The results show that endogenous network effects significantly drive inter-city innovation networks but do not replace exogenous proximity effects, such as geographical and technological factors. Geographical distance still decreases the likelihood of collaboration between cities, as also does technological distance. Infrastructure increasing connectivity between cities, such as High-Speed Rail (HSR), also appears to have a strong impact. Overall, the main outcome and contribution of the study lies in the original estimation of structural network effects in innovation networks, specifically through the mechanisms of preferential attachment, transitivity, and link memory. While these mechanisms offer not only a novel lens to examine how innovation networks evolve and sustain over time, the study underscores the enduring relevance of geographical and relational proximities in network formation. This dual focus not only advances theoretical frameworks but also provides actionable insights for regional policymaking in China and globally. In a Chinese policy context, enabling lagging regions to participate in such networks, and to get attached to other well connected other regions becomes even more important in view of the empirical results. At the same time, the results can be an important input for regional policy makers in order to align regional policies initiated locally with the relative positioning of the region to other regions, not only in geographical and technological, but also in network space. Strategic linking with other central cities may increase the centrality of the region in the mid- to long-term.

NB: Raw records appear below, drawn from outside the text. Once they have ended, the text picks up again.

Further reactions
  L-Aspartate => 4-Phospho-L-aspartate. ATP + L-Aspartate <=> ADP + 4-Phospho-L-aspartate (R00480, EC 2.7.2.4). Catalysed by aspartate kinase: PB01_05675, PB01_12695, PB01_16210.
  4-Phospho-L-aspartate => L-Aspartate 4-semialdehyde. L-Aspartate 4-semialdehyde + Orthophosphate + NADP+ <=> 4-Phospho-L-aspartate + NADPH + H+ (R02291, EC 1.2.1.11). Catalysed by aspartate-semialdehyde dehydrogenase: PB01_06925.
  2-Oxoglutarate => Succinyl-CoA. 2 Reduced ferredoxin + Succinyl-CoA + CO2 + 2 H+ <=> 2 Oxidized ferredoxin + 2-Oxoglutarate + CoA (R01197, EC 1.2.7.11, 1.2.7.3). Catalysed by 2-oxoglutarate/2-oxoacid ferredoxin oxidoreductase subunit alpha: PB01_07025; 2-oxoglutarate/2-oxoacid ferredoxin oxidoreductase subunit beta: PB01_07030.
  2-Oxoglutarate => Succinyl-CoA. 2-Oxoglutarate + CoA + NAD+ <=> Succinyl-CoA + CO2 + NADH + H+ (R08549, EC 1.2.1.105). Catalysed by 2-oxoglutarate dehydrogenase E1 component: PB01_08840; dihydrolipoyl dehydrogenase: lpdA (PB01_05515), lpdA (PB01_10380), lpdA (PB01_11460), PB01_19065; 2-oxoglutarate dehydrogenase E2 component (dihydrolipoamide succinyltransferase): PB01_08845.
  2-Oxoadipate => Glutaryl-CoA. 2-Oxoadipate + CoA + NAD+ <=> Glutaryl-CoA + CO2 + NADH + H+ (R01933, EC 1.2.1.-). Catalysed by dihydrolipoyl dehydrogenase: lpdA, PB01_19065; 2-oxoglutarate dehydrogenase E2 component (dihydrolipoamide succinyltransferase): PB01_08845.
  2-Oxoadipate <=> L-2-Aminoadipate. L-2-Aminoadipate + 2-Oxoglutarate <=> 2-Oxoadipate + L-Glutamate (R01939, EC 2.6.1.39). Catalysed by 2-aminoadipate transaminase: PB01_17175.
  Pyruvate => Acetyl-CoA. Pyruvate + CoA + NAD+ <=> Acetyl-CoA + CO2 + NADH + H+ (R00209, EC 1.2.1.104). Catalysed by pyruvate dehydrogenase E1 component subunit alpha: pdhA (PB01_05500); pyruvate dehydrogenase E1 component subunit beta: PB01_05505; dihydrolipoyl dehydrogenase: lpdA, PB01_19065; pyruvate dehydrogenase E2 component (dihydrolipoyllysine-residue acetyltransferase): PB01_05510.
  Pyruvate => Acetyl-CoA. 2 Reduced ferredoxin + Acetyl-CoA + CO2 + 2 H+ <=> 2 Oxidized ferredoxin + Pyruvate + CoA (R01196, EC 1.2.7.11). Catalysed by 2-oxoglutarate/2-oxoacid ferredoxin oxidoreductase subunit alpha: PB01_07025; 2-oxoglutarate/2-oxoacid ferredoxin oxidoreductase subunit beta: PB01_07030.
  3-Methyl-2-oxobutanoic acid => 2-Methylpropanoyl-CoA. 3-Methyl-2-oxobutanoic acid + CoA + NAD+ <=> 2-Methylpropanoyl-CoA + CO2 + NADH + H+ (R01210, EC 1.2.1.25). Catalysed by 2-oxoisovalerate dehydrogenase E1 component subunit alpha: PB01_11455, pdhA (PB01_19080); 2-oxoisovalerate dehydrogenase E1 component subunit beta: PB01_11450, PB01_19075; dihydrolipoyl dehydrogenase: lpdA, PB01_19065; 2-oxoisovalerate dehydrogenase E2 component (dihydrolipoyl transacylase): PB01_11445, PB01_19070.
  2-Oxobutanoate <=> (S)-2-Aminobutanoate. (S)-2-Aminobutanoate + 2-Oxoglutarate <=> 2-Oxobutanoate + L-Glutamate (R10991, EC 2.6.1.42). Catalysed by branched-chain amino acid aminotransferase: PB01_04480, ilvE.
  (S)-3-Methyl-2-oxopentanoic acid => (S)-2-Methylbutanoyl-CoA. (S)-3-Methyl-2-oxopentanoic acid + CoA + NAD+ <=> (S)-2-Methylbutanoyl-CoA + CO2 + NADH + H+ (R03171, EC 1.2.1.25). Catalysed by 2-oxoisovalerate dehydrogenase E1 component subunit alpha: PB01_11455, pdhA; 2-oxoisovalerate dehydrogenase E1 component subunit beta: PB01_11450, PB01_19075; dihydrolipoyl dehydrogenase: lpdA, PB01_19065; 2-oxoisovalerate dehydrogenase E2 component (dihydrolipoyl transacylase): PB01_11445, PB01_19070.
  alpha-Isopropylmalate => (2R,3S)-3-Isopropylmalate. (2R,3S)-3-Isopropylmalate <=> alpha-Isopropylmalate (R10170, EC 4.2.1.33). Catalysed by 3-isopropylmalate/(R)-2-methylmalate dehydratase large subunit: leuC; 3-isopropylmalate/(R)-2-methylmalate dehydratase small subunit: leuD.
  (2R,3S)-3-Isopropylmalate => 4-Methyl-2-oxopentanoate. (2R,3S)-3-Isopropylmalate + NAD+ <=> 4-Methyl-2-oxopentanoate + CO2 + NADH + H+ (R10052, EC 1.1.1.85). Catalysed by 3-isopropylmalate dehydrogenase: leuB.
  4-Methyl-2-oxopentanoate <=> L-Leucine. L-Leucine + 2-Oxoglutarate <=> 4-Methyl-2-oxopentanoate + L-Glutamate (R01090, EC 2.6.1.42). Catalysed by branched-chain amino acid aminotransferase: PB01_04480, ilvE.
  4-Methyl-2-oxopentanoate => 3-Methylbutanoyl-CoA. 4-Methyl-2-oxopentanoate + CoA + NAD+ <=> 3-Methylbutanoyl-CoA + CO2 + NADH + H+ (R01651, EC 1.2.1.25). Catalysed by 2-oxoisovalerate dehydrogenase E1 component subunit alpha: PB01_11455, pdhA; 2-oxoisovalerate dehydrogenase E1 component subunit beta: PB01_11450, PB01_19075; dihydrolipoyl dehydrogenase: lpdA, PB01_19065; 2-oxoisovalerate dehydrogenase E2 component (dihydrolipoyl transacylase): PB01_11445, PB01_19070.
  L-Alanine <=> Pyruvate. L-Alanine + Glyoxylate <=> Pyruvate + Glycine (R00369, EC 2.6.1.-). Catalysed by 2-aminoadipate transaminase: PB01_17175.
  2-(2'-Methylthio)ethylmalic acid <=> 3-(2'-Methylthio)ethylmalic acid (R08620, EC 4.2.1.170). Catalysed by 3-isopropylmalate/(R)-2-methylmalate dehydratase large subunit: leuC.
  Links 2-Oxo-5-methylthiopentanoic acid and Homomethionine. 2-Oxo-5-methylthiopentanoic acid + L-Amino acid <=> Homomethionine + 2-Oxo acid (R08622, EC 2.6.1.-). Catalysed by branched-chain amino acid aminotransferase: PB01_04480, ilvE.
  2-(3'-Methylthio)propylmalic acid <=> 3-(3'-Methylthio)propylmalic acid (R08624, EC 4.2.1.170). Catalysed by 3-isopropylmalate/(R)-2-methylmalate dehydratase large subunit: leuC.
  Links 2-Oxo-6-methylthiohexanoic acid and Dihomomethionine. 2-Oxo-6-methylthiohexanoic acid + L-Amino acid <=> Dihomomethionine + 2-Oxo acid (R08626, EC 2.6.1.-). Catalysed by branched-chain amino acid aminotransferase: PB01_04480, ilvE.
  2-(4'-Methylthio)butylmalic acid <=> 3-(4'-Methylthio)butylmalic acid (R08628, EC 4.2.1.170). Catalysed by 3-isopropylmalate/(R)-2-methylmalate dehydratase large subunit: leuC.
  2-(5'-Methylthio)pentylmalic acid <=> 3-(5'-Methylthio)pentylmalic acid (R08634, EC 4.2.1.170). Catalysed by 3-isopropylmalate/(R)-2-methylmalate dehydratase large subunit: leuC.
  2-(6'-Methylthio)hexylmalic acid <=> 3-(6'-Methylthio)hexylmalic acid (R08641, EC 4.2.1.170). Catalysed by 3-isopropylmalate/(R)-2-methylmalate dehydratase large subunit: leuC.
  2-(7'-Methylthio)heptylmalic acid <=> 3-(7'-Methylthio)heptylmalic acid (R08645, EC 4.2.1.170). Catalysed by 3-isopropylmalate/(R)-2-methylmalate dehydratase large subunit: leuC.

Modules complete in this genome
  Valine/isoleucine biosynthesis, pyruvate => valine / 2-oxobutanoate => isoleucine (M00019)
  Ornithine biosynthesis, glutamate => ornithine (M00028)
  Citrate cycle, first carbon oxidation, oxaloacetate => 2-oxoglutarate (M00010)
  Citrate cycle, second carbon oxidation, 2-oxoglutarate => oxaloacetate (M00011)
  Leucine biosynthesis, 2-oxoisovalerate => 2-oxoisocaproate (M00432)
  Pyruvate oxidation, pyruvate => acetyl-CoA (M00307)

Clearly, this study produces some interesting results, but also has some limitations that suggest directions for future research. First, the study is limited to technological innovation networks by focusing on inter-city co-patenting. Given that this is only one form of joint R&D activities, a comparison to other forms, such as project-based R&D collaboration, would be interesting, both in a scientific and a policy context. Second, the study does not control for technological or sectorial heterogeneities that have recently been increasingly discussed as an important property of innovation networks (see Neuländnter and Scherngell 2020). This would be an important complementary element in future research. Third, comparisons with other geographical areas, such as the US or Europe, are of great interest, in order to delineate the more China-specific from general results obtained in this study.